Exercise: Go through the listing below from its first line and repeat each line exactly, ending at the line containing "The circadian rhythm" and including it.
..........
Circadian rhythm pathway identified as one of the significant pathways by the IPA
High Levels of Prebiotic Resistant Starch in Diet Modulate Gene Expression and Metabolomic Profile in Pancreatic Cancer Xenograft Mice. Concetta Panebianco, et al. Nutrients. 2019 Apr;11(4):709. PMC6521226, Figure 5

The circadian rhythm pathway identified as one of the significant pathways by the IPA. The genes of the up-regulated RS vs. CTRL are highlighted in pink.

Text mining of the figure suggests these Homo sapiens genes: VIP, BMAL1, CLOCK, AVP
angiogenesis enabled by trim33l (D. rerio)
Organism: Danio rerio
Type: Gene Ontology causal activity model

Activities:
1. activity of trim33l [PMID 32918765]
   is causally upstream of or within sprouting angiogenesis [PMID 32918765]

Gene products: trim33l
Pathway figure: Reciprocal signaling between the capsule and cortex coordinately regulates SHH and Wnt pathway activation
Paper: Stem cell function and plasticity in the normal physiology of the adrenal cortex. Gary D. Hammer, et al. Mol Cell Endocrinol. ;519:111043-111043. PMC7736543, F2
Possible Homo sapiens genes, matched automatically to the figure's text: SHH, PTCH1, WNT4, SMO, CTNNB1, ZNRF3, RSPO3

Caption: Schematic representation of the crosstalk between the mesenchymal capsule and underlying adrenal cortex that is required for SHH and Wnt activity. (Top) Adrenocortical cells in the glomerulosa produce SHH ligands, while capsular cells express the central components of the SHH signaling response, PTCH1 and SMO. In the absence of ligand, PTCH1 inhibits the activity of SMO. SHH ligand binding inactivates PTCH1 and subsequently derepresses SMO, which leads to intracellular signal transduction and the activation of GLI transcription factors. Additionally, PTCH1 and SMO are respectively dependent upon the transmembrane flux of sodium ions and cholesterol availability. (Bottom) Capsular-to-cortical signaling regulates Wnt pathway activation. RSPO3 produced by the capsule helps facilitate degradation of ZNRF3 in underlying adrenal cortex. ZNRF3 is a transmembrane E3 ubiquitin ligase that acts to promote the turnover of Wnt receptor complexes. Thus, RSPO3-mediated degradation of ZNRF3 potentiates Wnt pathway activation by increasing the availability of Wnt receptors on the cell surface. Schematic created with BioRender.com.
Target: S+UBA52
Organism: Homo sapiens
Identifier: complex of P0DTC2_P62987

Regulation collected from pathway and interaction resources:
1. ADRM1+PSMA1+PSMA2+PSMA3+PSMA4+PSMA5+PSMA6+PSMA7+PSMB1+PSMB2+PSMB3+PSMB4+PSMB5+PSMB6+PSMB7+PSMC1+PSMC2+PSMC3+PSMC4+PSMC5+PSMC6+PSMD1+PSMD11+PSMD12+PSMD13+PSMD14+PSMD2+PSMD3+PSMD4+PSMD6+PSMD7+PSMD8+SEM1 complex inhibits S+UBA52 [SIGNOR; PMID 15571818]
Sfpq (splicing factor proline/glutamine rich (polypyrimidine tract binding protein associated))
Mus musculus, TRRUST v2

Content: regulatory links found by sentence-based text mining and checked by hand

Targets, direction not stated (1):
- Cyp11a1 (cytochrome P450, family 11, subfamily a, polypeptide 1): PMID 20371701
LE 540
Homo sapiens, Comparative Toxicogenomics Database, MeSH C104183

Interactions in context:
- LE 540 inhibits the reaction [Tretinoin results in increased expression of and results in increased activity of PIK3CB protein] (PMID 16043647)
..........
Answer for the task:
Circadian rhythm pathway identified as one of the significant pathways by the IPA
High Levels of Prebiotic Resistant Starch in Diet Modulate Gene Expression and Metabolomic Profile in Pancreatic Cancer Xenograft Mice. Concetta Panebianco, et al. Nutrients. 2019 Apr;11(4):709. PMC6521226, Figure 5

The circadian rhythm pathway identified as one of the significant pathways by the IPA. The genes of the up-regulated RS vs. CTRL are highlighted in pink.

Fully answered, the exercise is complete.